#### [Exercise]
Using the records below, give again exactly the lines from the line that contains "2) D-Glucono-1,5-lactone 6-phosphate" through the line that contains "3) D-Fructose 6-phosphate", both ends included, and only those.
------------------------
Pathway: Microbial metabolism in diverse environments - Methylomarinovum caldicuralii
KEGG pathway mcau01120
Organism: Methylomarinovum caldicuralii (Prokaryotes > Bacteria > other Gammaproteobacteria > Methylomarinovum)
Class: Pathway map

Pentose phosphate pathway, oxidative phase, glucose-6P => ribulose-5P (module M00006, complete in this genome):
1) beta-D-Glucose 6-phosphate <=> D-Glucono-1,5-lactone 6-phosphate. beta-D-Glucose 6-phosphate + NADP+ <=> D-Glucono-1,5-lactone 6-phosphate + NADPH + H+ (R02736, EC 1.1.1.363, 1.1.1.49). Catalysed by glucose-6-phosphate 1-dehydrogenase: MIT9_P0692. Alternatively: beta-D-Glucose 6-phosphate + NAD+ <=> D-Glucono-1,5-lactone 6-phosphate + NADH + H+ (R10907, EC 1.1.1.363). Catalysed by glucose-6-phosphate 1-dehydrogenase: MIT9_P0692.
2) D-Glucono-1,5-lactone 6-phosphate <=> 6-Phospho-D-gluconate. D-Glucono-1,5-lactone 6-phosphate + H2O <=> 6-Phospho-D-gluconate (R02035, EC 3.1.1.31). Catalysed by 6-phosphogluconolactonase: MIT9_P0004.
3) 6-Phospho-D-gluconate <=> D-Ribulose 5-phosphate. 6-Phospho-D-gluconate + NADP+ <=> D-Ribulose 5-phosphate + CO2 + NADPH + H+ (R01528, EC 1.1.1.44). Catalysed by 6-phosphogluconate dehydrogenase: MIT9_P1472. Alternatively: 6-Phospho-D-gluconate + NAD+ <=> D-Ribulose 5-phosphate + CO2 + NADH + H+ (R10221, EC 1.1.1.343). Catalysed by 6-phosphogluconate dehydrogenase: MIT9_P1472.

Formaldehyde assimilation, ribulose monophosphate pathway (module M00345, complete in this genome):
1) D-Ribulose 5-phosphate + Formaldehyde <=> D-arabino-Hex-3-ulose 6-phosphate (R05338, EC 4.1.2.43). Catalysed by 3-hexulose-6-phosphate synthase: MIT9_P2554.
2) D-arabino-Hex-3-ulose 6-phosphate <=> D-Fructose 6-phosphate (R05339, EC 5.3.1.27). Catalysed by 6-phospho-3-hexuloisomerase: MIT9_P2553.
3) D-Fructose 6-phosphate <=> D-Fructose 1,6-bisphosphate. ATP + D-Fructose 6-phosphate <=> ADP + D-Fructose 1,6-bisphosphate (R00756, EC 2.7.1.11). Catalysed by ATP-dependent phosphofructokinase / diphosphate-dependent phosphofructokinase: MIT9_P1487.
4) D-Fructose 1,6-bisphosphate <=> D-Glyceraldehyde 3-phosphate. D-Fructose 1,6-bisphosphate <=> Glycerone phosphate + D-Glyceraldehyde 3-phosphate (R01068, EC 4.1.2.13). Catalysed by fructose-bisphosphate aldolase, class II: MIT9_P2134, MIT9_P2135.

Assimilatory sulfate reduction, sulfate => H2S (module M00176, complete in this genome):
1) Sulfate <=> Adenylyl sulfate. ATP + Sulfate <=> Diphosphate + Adenylyl sulfate (R00529, EC 2.7.7.4). Catalysed by sulfate adenylyltransferase subunit 1: MIT9_P1751; sulfate adenylyltransferase subunit 2: MIT9_P1750.
2) Adenylyl sulfate <=> 3'-Phosphoadenylyl sulfate. ATP + Adenylyl sulfate <=> ADP + 3'-Phosphoadenylyl sulfate (R00509, EC 2.7.1.25). Catalysed by adenylylsulfate kinase: MIT9_P0815.
3) 3'-Phosphoadenylyl sulfate <=> Sulfite. Thioredoxin + 3'-Phosphoadenylyl sulfate <=> Thioredoxin disulfide + Sulfite + Adenosine 3',5'-bisphosphate (R02021, EC 1.8.4.8). Catalysed by phosphoadenosine phosphosulfate reductase: MIT9_P0076.
4) Sulfite <=> Hydrogen sulfide. Hydrogen sulfide + 3 NADP+ + 3 H2O <=> Sulfite + 3 NADPH + 3 H+ (R00858, EC 1.8.1.2). Catalysed by sulfite reductase (NADPH) flavoprotein alpha-component: MIT9_P1081; sulfite reductase (NADPH) hemoprotein beta-component: MIT9_P2246.
14. 9-methyl-trans-dec-2-enoyl-ACPNAD+ oxidoreductase (A-specific) (EAR9M10x), EC 1.3.1.9
   9-methyl-trans-dec-2-enoyl-ACP + H+ + NADH -> 9-methyl-decanoyl-ACP + NAD+  (cytosol)
   Genes: SA46_RS13075

15. 9-methyl-decanoyl-ACPmalonyl-[acyl-carrier-protein] C-acyltransferase (decarboxylating) (3OAS9M10), EC 2.3.1.41
   9-methyl-decanoyl-ACP + H+ + Malonyl-[acyl-carrier protein] -> 11-methyl-3-oxo-dodecanoyl-ACP + acyl carrier protein + CO2  (cytosol)
   Genes: SA46_RS15950 and SA46_RS15970

16. 11-methyl-3-oxo-dodecanoyl-ACPNADP+ oxidoreductase (3OAR11M12), EC 1.1.1.100
   11-methyl-3-oxo-dodecanoyl-ACP + H+ + NADPH <-> 11-methyl-3-hydroxy-dodecanoyl-ACP + NADP+  (cytosol)
   Genes: SA46_RS15960

17. 11-methyl-3-hydroxy-dodecanoyl-ACP hydro-lyase (3HAD11M12), EC 4.2.1.59
   11-methyl-3-hydroxy-dodecanoyl-ACP -> 11-methyl-trans-dodec-2-enoyl-ACP + H2O  (cytosol)

18. 11-methyl-trans-dodec-2-enoyl-ACPNAD+ oxidoreductase (A-specific) (EAR11M12x), EC 1.3.1.9
   11-methyl-trans-dodec-2-enoyl-ACP + H+ + NADH -> 11-methyl-dodecanoyl-ACP + NAD+  (cytosol)
   Genes: SA46_RS13075

19. 11-methyl-dodecanoyl-ACPmalonyl-[acyl-carrier-protein] C-acyltransferase (decarboxylating) (3OAS11M12), EC 2.3.1.41
   11-methyl-dodecanoyl-ACP + H+ + Malonyl-[acyl-carrier protein] -> 13-methyl-3-oxo-tetra-decanoyl-ACP + acyl carrier protein + CO2  (cytosol)
   Genes: SA46_RS15950 and SA46_RS15970

20. 13-methyl-3-oxo-tetra-decanoyl-ACPNADP+ oxidoreductase (3OAR13M14), EC 1.1.1.100
   13-methyl-3-oxo-tetra-decanoyl-ACP + H+ + NADPH <-> 13-methyl-3-hydroxy-tetra-decanoyl-ACP + NADP+  (cytosol)
   Genes: SA46_RS15960

21. 13-methyl-3-hydroxy-tetra-decanoyl-ACP hydro-lyase (3HAD13M14), EC 4.2.1.59
   13-methyl-3-hydroxy-tetra-decanoyl-ACP -> 13-methyl-trans-tetra-dec-2-enoyl-ACP + H2O  (cytosol)

22. 13-methyl-trans-tetra-dec-2-enoyl-ACPNAD+ oxidoreductase (A-specific) (EAR13M14x), EC 1.3.1.9
   13-methyl-trans-tetra-dec-2-enoyl-ACP + H+ + NADH -> 13-methyl-tetra-decanoyl-ACP + NAD+  (cytosol)
   Genes: SA46_RS13075

23. 13-methyl-tetra-decanoyl-ACPmalonyl-[acyl-carrier-protein] C-acyltransferase (decarboxylating) (3OAS13M14), EC 2.3.1.41
   13-methyl-tetra-decanoyl-ACP + H+ + Malonyl-[acyl-carrier protein] -> 15-methyl-3-oxo-hexa-decanoyl-ACP + acyl carrier protein + CO2  (cytosol)
   Genes: SA46_RS15950 and SA46_RS15970

24. 15-methyl-3-oxo-hexa-decanoyl-ACPNADP+ oxidoreductase (3OAR15M16), EC 1.1.1.100
   15-methyl-3-oxo-hexa-decanoyl-ACP + H+ + NADPH <-> 15-methyl-3-hydroxy-hexa-decanoyl-ACP + NADP+  (cytosol)
   Genes: SA46_RS15960

25. 15-methyl-3-hydroxy-hexa-decanoyl-ACP hydro-lyase (3HAD15M16), EC 4.2.1.59
   15-methyl-3-hydroxy-hexa-decanoyl-ACP -> 15-methyl-trans-hexa-dec-2-enoyl-ACP + H2O  (cytosol)

26. 15-methyl-trans-hexa-dec-2-enoyl-ACPNAD+ oxidoreductase (A-specific) (EAR15M16x), EC 1.3.1.9
   15-methyl-trans-hexa-dec-2-enoyl-ACP + H+ + NADH -> 15-methyl-hexa-decanoyl-ACP + NAD+  (cytosol)
   Genes: SA46_RS13075

27. 4-methyl-3-oxo-hexanoyl-ACPmalonyl-[acyl-carrier-protein] C-acyltransferase (decarboxylating) (3OAS4M3O6), EC 2.3.1.41
   2-methylbutanoyl-ACP,2-methylbutyryl-ACP + H+ + Malonyl-[acyl-carrier protein] -> 4-methyl-3-oxo-hexanoyl-ACP + acyl carrier protein + CO2  (cytosol)
   Genes: SA46_RS15970 and SA46_RS15950

28. 4-methyl-3-oxo-hexanoyl-ACPNADP+ oxidoreductase (3OAR4M6), EC 1.1.1.100
   4-methyl-3-oxo-hexanoyl-ACP + H+ + NADPH <-> 4-methyl-3-hydroxy-hexanoyl-ACP + NADP+  (cytosol)
   Genes: SA46_RS15960

29. 4-methyl-3-hydroxy-hexanoyl-ACP hydro-lyase (3HAD4M6), EC 4.2.1.59
   4-methyl-3-hydroxy-hexanoyl-ACP -> 4-methyl-trans-hex-2-enoyl-ACP + H2O  (cytosol)

30. 4-methyl-trans-hex-2-enoyl-ACPNAD+ oxidoreductase (A-specific) (EAR4M6x), EC 1.3.1.9
   4-methyl-trans-hex-2-enoyl-ACP + H+ + NADH -> 4-methyl-hexanoyl-ACP + NAD+  (cytosol)
   Genes: SA46_RS13075

31. 4-methyl-hexanoyl-ACPmalonyl-[acyl-carrier-protein] C-acyltransferase (decarboxylating) (3OAS4M6), EC 2.3.1.41
   4-methyl-hexanoyl-ACP + H+ + Malonyl-[acyl-carrier protein] -> 6-methyl-3-oxo-octanoyl-ACP + acyl carrier protein + CO2  (cytosol)
   Genes: SA46_RS15970 and SA46_RS15950

32. 6-methyl-3-oxo-octanoyl-ACPNADP+ oxidoreductase (3OAR6M8), EC 1.1.1.100
   6-methyl-3-oxo-octanoyl-ACP + H+ + NADPH <-> 6-methyl-3-hydroxy-octanoyl-ACP + NADP+  (cytosol)
   Genes: SA46_RS15960

33. 6-methyl-3-hydroxy-octanoyl-ACP hydro-lyase (3HAD6M8), EC 4.2.1.59
   6-methyl-3-hydroxy-octanoyl-ACP -> 6-methyl-trans-oct-2-enoyl-ACP + H2O  (cytosol)

34. 6-methyl-trans-oct-2-enoyl-ACPNAD+ oxidoreductase (A-specific) (EAR6M8x), EC 1.3.1.9
   6-methyl-trans-oct-2-enoyl-ACP + H+ + NADH -> 6-methyl-octanoyl-ACP + NAD+  (cytosol)
   Genes: SA46_RS13075

35. 6-methyl-octanoyl-ACPmalonyl-[acyl-carrier-protein] C-acyltransferase (decarboxylating) (3OAS6M8), EC 2.3.1.41
   6-methyl-octanoyl-ACP + H+ + Malonyl-[acyl-carrier protein] -> 8-methyl-3-oxo-decanoyl-ACP + acyl carrier protein + CO2  (cytosol)
   Genes: SA46_RS15950 and SA46_RS15970

36. 8-methyl-3-oxo-decanoyl-ACPNADP+ oxidoreductase (3OAR8M10), EC 1.1.1.100
   8-methyl-3-oxo-decanoyl-ACP + H+ + NADPH <-> 8-methyl-3-hydroxy-decanoyl-ACP + NADP+  (cytosol)
   Genes: SA46_RS15960

37. 8-methyl-3-hydroxy-decanoyl-ACP hydro-lyase (3HAD8M10), EC 4.2.1.59
   8-methyl-3-hydroxy-decanoyl-ACP -> 8-methyl-trans-dec-2-enoyl-ACP + H2O  (cytosol)

38. 8-methyl-trans-dec-2-enoyl-ACPNAD+ oxidoreductase (A-specific) (EAR8M10x), EC 1.3.1.9
   8-methyl-trans-dec-2-enoyl-ACP + H+ + NADH -> 8-methyl-decanoyl-ACP + NAD+  (cytosol)
   Genes: SA46_RS13075

39. 8-methyl-decanoyl-ACPmalonyl-[acyl-carrier-protein] C-acyltransferase (decarboxylating) (3OAS8M10), EC 2.3.1.41
   8-methyl-decanoyl-ACP + H+ + Malonyl-[acyl-carrier protein] -> 10-methyl-3-oxo-dodecanoyl-ACP + acyl carrier protein + CO2  (cytosol)
   Genes: SA46_RS15950 and SA46_RS15970

40. 10-methyl-3-oxo-dodecanoyl-ACPNADP+ oxidoreductase (3OAR10M12), EC 1.1.1.100
   10-methyl-3-oxo-dodecanoyl-ACP + H+ + NADPH <-> 10-methyl-3-hydroxy-dodecanoyl-ACP + NADP+  (cytosol)
   Genes: SA46_RS15960
* D-Glyceraldehyde 3-phosphate + Sedoheptulose 7-phosphate <=> D-Xylulose 5-phosphate + D-Ribose 5-phosphate. Sedoheptulose 7-phosphate + D-Glyceraldehyde 3-phosphate <=> D-Ribose 5-phosphate + D-Xylulose 5-phosphate (R01641, EC 2.2.1.1). Catalysed by transketolase: SFyv_3641, SFyv_4241.
* D-Ribose 5-phosphate <=> 5-Phospho-alpha-D-ribose 1-diphosphate. ATP + D-Ribose 5-phosphate <=> AMP + 5-Phospho-alpha-D-ribose 1-diphosphate (R01049, EC 2.7.6.1). Catalysed by ribose-phosphate pyrophosphokinase: SFyv_1804.
* D-Ribose 5-phosphate <=> D-Ribulose 5-phosphate (R01056, EC 5.3.1.6). Catalysed by ribose 5-phosphate isomerase A: SFyv_4206.
* D-Glyceraldehyde 3-phosphate + Sedoheptulose 7-phosphate <=> D-Erythrose 4-phosphate + D-Fructose 6-phosphate. Sedoheptulose 7-phosphate + D-Glyceraldehyde 3-phosphate <=> D-Erythrose 4-phosphate + D-Fructose 6-phosphate (R08575, EC 2.2.1.2). Catalysed by transaldolase: SFyv_0011, SFyv_3640.
* D-Fructose 6-phosphate <=> D-Fructose 1,6-bisphosphate. D-Fructose 1,6-bisphosphate + H2O <=> D-Fructose 6-phosphate + Orthophosphate (R00762, EC 3.1.3.11). Catalysed by fructose-1,6-bisphosphatase II: SFyv_4232, SFyv_5787; fructose-1,6-bisphosphatase I: SFyv_6185.
* 2-Oxoadipate <=> Glutaryl-CoA. 2-Oxoadipate + CoA + NAD+ <=> Glutaryl-CoA + CO2 + NADH + H+ (R01933, EC 1.2.1.-). Catalysed by dihydrolipoyl dehydrogenase: SFyv_0147; 2-oxoglutarate dehydrogenase E2 component (dihydrolipoamide succinyltransferase): SFyv_0801.
* Indole <=> L-Tryptophan. L-Serine + Indole <=> L-Tryptophan + H2O (R00674, EC 4.2.1.20). Catalysed by tryptophan synthase alpha chain: SFyv_1873; tryptophan synthase beta chain: SFyv_1874.
* S-Adenosyl-L-methionine <=> S-Adenosylmethioninamine. S-Adenosyl-L-methionine + H+ <=> S-Adenosylmethioninamine + CO2 (R00178, EC 4.1.1.50). Catalysed by S-adenosylmethionine decarboxylase: SFyv_0157.
* Shikimate <=> 3-Dehydroshikimate. Shikimate + NAD+ <=> 3-Dehydroshikimate + NADH + H+ (R06847, EC 1.1.1.282). Catalysed by quinate/shikimate dehydrogenase: SFyv_2522.
* L-Arginine <=> Agmatine. L-Arginine <=> Agmatine + CO2 (R00566, EC 4.1.1.19). Catalysed by arginine decarboxylase: SFyv_5961; arginine decarboxylase: SFyv_4249.
* Agmatine <=> Putrescine. Agmatine + H2O <=> Putrescine + Urea (R01157, EC 3.5.3.11). Catalysed by agmatinase: SFyv_4244.
* Prephenate <=> 3-(4-Hydroxyphenyl)pyruvate. Prephenate + NAD+ <=> 3-(4-Hydroxyphenyl)pyruvate + CO2 + NADH + H+ (R01728, EC 1.3.1.12). Catalysed by chorismate mutase / prephenate dehydrogenase: SFyv_3855.
* Isocitrate <=> Oxalosuccinate. Isocitrate + NADP+ <=> Oxalosuccinate + NADPH + H+ (R01899, EC 1.1.1.42). Catalysed by isocitrate dehydrogenase: SFyv_1720.
* Oxalosuccinate <=> 2-Oxoglutarate. Oxalosuccinate <=> 2-Oxoglutarate + CO2 (R00268, EC 1.1.1.42). Catalysed by isocitrate dehydrogenase: SFyv_1720.
* (S)-Malate <=> Oxaloacetate. (S)-Malate + Quinone <=> Oxaloacetate + Hydroquinone (R00361, EC 1.1.5.4). Catalysed by malate dehydrogenase (quinone): SFyv_3331.
* (S)-Malate <=> Fumarate. (S)-Malate <=> Fumarate + H2O (R01082, EC 4.2.1.2). Catalysed by fumarate hydratase D: SFyv_2494; fumarate hydratase, class I: SFyv_2390, SFyv_5951; fumarate hydratase, class II: SFyv_2389; fumarate hydratase E: SFyv_4231.
* D-Glucose 1-phosphate <=> alpha-D-Glucose 6-phosphate (R00959, EC 5.4.2.2). Catalysed by phosphoglucomutase: SFyv_0859.
* alpha-D-Glucose 6-phosphate <=> beta-D-Glucose 6-phosphate (R02739, EC 5.1.3.15, 5.3.1.9). Catalysed by glucose-6-phosphate 1-epimerase: SFyv_2117; glucose-6-phosphate isomerase: SFyv_6070.
* beta-D-Glucose 6-phosphate <=> D-Glucono-1,5-lactone 6-phosphate. beta-D-Glucose 6-phosphate + NADP+ <=> D-Glucono-1,5-lactone 6-phosphate + NADPH + H+ (R02736, EC 1.1.1.363, 1.1.1.49). Catalysed by glucose-6-phosphate 1-dehydrogenase: SFyv_2729.
* D-Glucono-1,5-lactone 6-phosphate <=> 6-Phospho-D-gluconate. D-Glucono-1,5-lactone 6-phosphate + H2O <=> 6-Phospho-D-gluconate (R02035, EC 3.1.1.31). Catalysed by 6-phosphogluconolactonase: SFyv_1247.
* 6-Phospho-D-gluconate <=> D-Ribulose 5-phosphate. 6-Phospho-D-gluconate + NADP+ <=> D-Ribulose 5-phosphate + CO2 + NADPH + H+ (R01528, EC 1.1.1.44). Catalysed by 6-phosphogluconate dehydrogenase: SFyv_3047.
* 6-Phospho-D-gluconate <=> D-Ribulose 5-phosphate. 6-Phospho-D-gluconate + NAD+ <=> D-Ribulose 5-phosphate + CO2 + NADH + H+ (R10221, EC 1.1.1.343). Catalysed by 6-phosphogluconate dehydrogenase: SFyv_3047.
* beta-D-Glucose 6-phosphate <=> D-Glucono-1,5-lactone 6-phosphate. beta-D-Glucose 6-phosphate + NAD+ <=> D-Glucono-1,5-lactone 6-phosphate + NADH + H+ (R10907, EC 1.1.1.363). Catalysed by glucose-6-phosphate 1-dehydrogenase: SFyv_2729.
* alpha-D-Glucose 6-phosphate <=> beta-D-Fructose 6-phosphate (R02740, EC 5.3.1.9). Catalysed by glucose-6-phosphate isomerase: SFyv_6070.
* alpha-D-Glucose 6-phosphate <=> D-Fructose 6-phosphate (R13199, EC 5.3.1.9). Catalysed by glucose-6-phosphate isomerase: SFyv_6070.
* D-Glucose 1-phosphate <=> D-Glucose 6-phosphate (R08639, EC 5.4.2.2). Catalysed by phosphoglucomutase: SFyv_0859.
* D-Glucose 6-phosphate <=> D-Glucose. ATP + D-Glucose <=> ADP + D-Glucose 6-phosphate (R00299, EC 2.7.1.2). Catalysed by glucokinase: SFyv_3558.
* D-Gluconic acid <=> 6-Phospho-D-gluconate. ATP + D-Gluconic acid <=> ADP + 6-Phospho-D-gluconate (R01737, EC 2.7.1.12). Catalysed by gluconokinase: SFyv_4993.
* D-Glucose <=> D-Glucono-1,5-lactone. D-Glucose + Ubiquinone <=> D-Glucono-1,5-lactone + Ubiquinol (R06620, EC 1.1.5.2). Catalysed by quinoprotein glucose dehydrogenase: SFyv_0162.
* D-Glucose 6-phosphate <=> D-Fructose 6-phosphate (R00771, EC 5.3.1.9). Catalysed by glucose-6-phosphate isomerase: SFyv_6070.
* 1D-myo-Inositol 3-phosphate <=> myo-Inositol. 1D-myo-Inositol 3-phosphate + H2O <=> myo-Inositol + Orthophosphate (R01187, EC 3.1.3.25). Catalysed by myo-inositol-1(or 4)-monophosphatase: SFyv_3743.
* Starch <=> D-Glucose 1-phosphate. Starch + Orthophosphate <=> Amylose + D-Glucose 1-phosphate (R02111, EC 2.4.1.1). Catalysed by glycogen phosphorylase: SFyv_4966, SFyv_4983; 4-alpha-glucanotransferase: SFyv_4964.
* Starch <=> Maltose + Dextrin. Starch <=> Dextrin + Maltose (R02112, EC 3.2.1.1). Catalysed by alpha-amylase: SFyv_2880, SFyv_5227.
* Maltodextrin <=> Maltose. Maltodextrin + H2O <=> Maltose (R11262, EC 3.2.1.1). Catalysed by alpha-amylase: SFyv_2880, SFyv_5227.
* alpha,alpha-Trehalose <=> D-Glucose. alpha,alpha-Trehalose + H2O <=> 2 D-Glucose (R00010, EC 3.2.1.28). Catalysed by alpha,alpha-trehalase: SFyv_1790, SFyv_5123.
* L-Homoserine <=> O-Succinyl-L-homoserine. Succinyl-CoA + L-Homoserine <=> CoA + O-Succinyl-L-homoserine (R01777, EC 2.3.1.46). Catalysed by homoserine O-succinyltransferase/O-acetyltransferase: SFyv_5915.
* O-Succinyl-L-homoserine <=> Succinate + L-Cystathionine. O-Succinyl-L-homoserine + L-Cysteine <=> L-Cystathionine + Succinate (R03260, EC 2.5.1.48). Catalysed by cystathionine gamma-synthase: SFyv_5809.
* Succinate <=> Succinyl-CoA. ATP + Succinate + CoA <=> ADP + Orthophosphate + Succinyl-CoA (R00405, EC 6.2.1.5). Catalysed by succinyl-CoA synthetase alpha subunit: SFyv_0797; succinyl-CoA synthetase beta subunit: SFyv_0799.
* Succinate <=> Fumarate. Quinone + Succinate <=> Hydroquinone + Fumarate (R02164, EC 1.3.5.1). Catalysed by succinate dehydrogenase flavoprotein subunit: SFyv_0809; succinate dehydrogenase iron-sulfur subunit: SFyv_0807; succinate dehydrogenase cytochrome b subunit: SFyv_0812; succinate dehydrogenase membrane anchor subunit: SFyv_0810; succinate dehydrogenase flavoprotein subunit: SFyv_6258; succinate dehydrogenase iron-sulfur subunit: SFyv_6257; succinate dehydrogenase subunit C: SFyv_6256; succinate dehydrogenase subunit D: SFyv_6255.
* L-Threonine <=> Glycine. L-Threonine <=> Glycine + Acetaldehyde (R00751, EC 4.1.2.48). Catalysed by threonine aldolase: SFyv_1158.
* L-Threonine <=> 2-Oxobutanoate. L-Threonine <=> 2-Oxobutanoate + Ammonia (R00996, EC 4.3.1.19). Catalysed by threonine dehydratase: SFyv_4583, SFyv_5562.
* Fe-coproporphyrin III <=> Coproporphyrin III. Fe-coproporphyrin III + 2 H+ <=> Coproporphyrin III + Fe2+ (R11329, EC 4.99.1.9). Catalysed by protoporphyrin/coproporphyrin ferrochelatase: SFyv_0571.
* Aminofructose 6-phosphate <=> Iminoerythrose 4-phosphate. Aminofructose 6-phosphate + D-Ribose 5-phosphate <=> Iminoerythrose 4-phosphate + Sedoheptulose 7-phosphate (R06590, EC 2.2.1.1). Catalysed by transketolase: SFyv_3641, SFyv_4241.
* AMP <=> ADP. ATP + AMP <=> 2 ADP (R00127, EC 2.7.4.3). Catalysed by adenylate kinase: SFyv_0570.
* IMP <=> 1-(5'-Phosphoribosyl)-5-formamido-4-imidazolecarboxamide. IMP + H2O <=> 1-(5'-Phosphoribosyl)-5-formamido-4-imidazolecarboxamide (R01127, EC 3.5.4.10). Catalysed by phosphoribosylaminoimidazolecarboxamide formyltransferase / IMP cyclohydrolase: SFyv_5910.
* IMP <=> Xanthosine 5'-phosphate. IMP + NAD+ + H2O <=> Xanthosine 5'-phosphate + NADH + H+ (R01130, EC 1.1.1.205). Catalysed by IMP dehydrogenase: SFyv_3710.
* Xanthosine 5'-phosphate <=> Xanthine. Xanthosine 5'-phosphate + Diphosphate <=> Xanthine + 5-Phospho-alpha-D-ribose 1-diphosphate (R02142, EC 2.4.2.22, 2.4.2.8). Catalysed by hypoxanthine phosphoribosyltransferase: SFyv_0163; xanthine phosphoribosyltransferase: SFyv_0391.
* Xanthosine 5'-phosphate <=> Xanthosine. Xanthosine 5'-phosphate + H2O <=> Xanthosine + Orthophosphate (R02719, EC 3.1.3.5). Catalysed by 5'-nucleotidase: SFyv_0878; 5'/3'-nucleotidase: SFyv_4015; 5'-nucleotidase / UDP-sugar diphosphatase: SFyv_0577.
* Xanthosine <=> Xanthine. Xanthosine + Orthophosphate <=> Xanthine + alpha-D-Ribose 1-phosphate (R02297, EC 2.4.2.1). Catalysed by purine-nucleoside phosphorylase: SFyv_6409; purine/pyrimidine-nucleoside phosphorylase: SFyv_0444.
* L-Asparagine <=> L-Aspartate. ATP + L-Aspartate + Ammonia <=> AMP + Diphosphate + L-Asparagine (R00483, EC 6.3.1.1). Catalysed by aspartate--ammonia ligase: SFyv_5527.
* L-Asparagine <=> L-Aspartate. L-Asparagine + H2O <=> L-Aspartate + Ammonia (R00485, EC 3.5.1.1). Catalysed by L-asparaginase: SFyv_2136, SFyv_4281; L-asparaginase / beta-aspartyl-peptidase: SFyv_1100.
* Sulfate <=> Adenylyl sulfate. ATP + Sulfate <=> Diphosphate + Adenylyl sulfate (R00529, EC 2.7.7.4). Catalysed by sulfate adenylyltransferase subunit 1: SFyv_4023; sulfate adenylyltransferase subunit 2: SFyv_4024.
* L-Asparagine <=> L-Aspartate. ATP + L-Aspartate + L-Glutamine + H2O <=> AMP + Diphosphate + L-Asparagine + L-Glutamate (R00578, EC 6.3.5.4). Catalysed by asparagine synthase (glutamine-hydrolysing): SFyv_0880.
* N-Acetylornithine <=> L-Ornithine. N-Acetylornithine + H2O <=> Acetate + L-Ornithine (R00669, EC 3.5.1.16). Catalysed by acetylornithine deacetylase: SFyv_5841.
* Ethanol <=> Acetaldehyde. Ethanol + NADP+ <=> Acetaldehyde + NADPH + H+ (R00746, EC 1.1.1.2). Catalysed by alcohol/geraniol dehydrogenase (NADP+): SFyv_6135.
------------------------
#### [Task output]
2) D-Glucono-1,5-lactone 6-phosphate <=> 6-Phospho-D-gluconate. D-Glucono-1,5-lactone 6-phosphate + H2O <=> 6-Phospho-D-gluconate (R02035, EC 3.1.1.31). Catalysed by 6-phosphogluconolactonase: MIT9_P0004.
3) 6-Phospho-D-gluconate <=> D-Ribulose 5-phosphate. 6-Phospho-D-gluconate + NADP+ <=> D-Ribulose 5-phosphate + CO2 + NADPH + H+ (R01528, EC 1.1.1.44). Catalysed by 6-phosphogluconate dehydrogenase: MIT9_P1472. Alternatively: 6-Phospho-D-gluconate + NAD+ <=> D-Ribulose 5-phosphate + CO2 + NADH + H+ (R10221, EC 1.1.1.343). Catalysed by 6-phosphogluconate dehydrogenase: MIT9_P1472.

Formaldehyde assimilation, ribulose monophosphate pathway (module M00345, complete in this genome):
1) D-Ribulose 5-phosphate + Formaldehyde <=> D-arabino-Hex-3-ulose 6-phosphate (R05338, EC 4.1.2.43). Catalysed by 3-hexulose-6-phosphate synthase: MIT9_P2554.
2) D-arabino-Hex-3-ulose 6-phosphate <=> D-Fructose 6-phosphate (R05339, EC 5.3.1.27). Catalysed by 6-phospho-3-hexuloisomerase: MIT9_P2553.
3) D-Fructose 6-phosphate <=> D-Fructose 1,6-bisphosphate. ATP + D-Fructose 6-phosphate <=> ADP + D-Fructose 1,6-bisphosphate (R00756, EC 2.7.1.11). Catalysed by ATP-dependent phosphofructokinase / diphosphate-dependent phosphofructokinase: MIT9_P1487.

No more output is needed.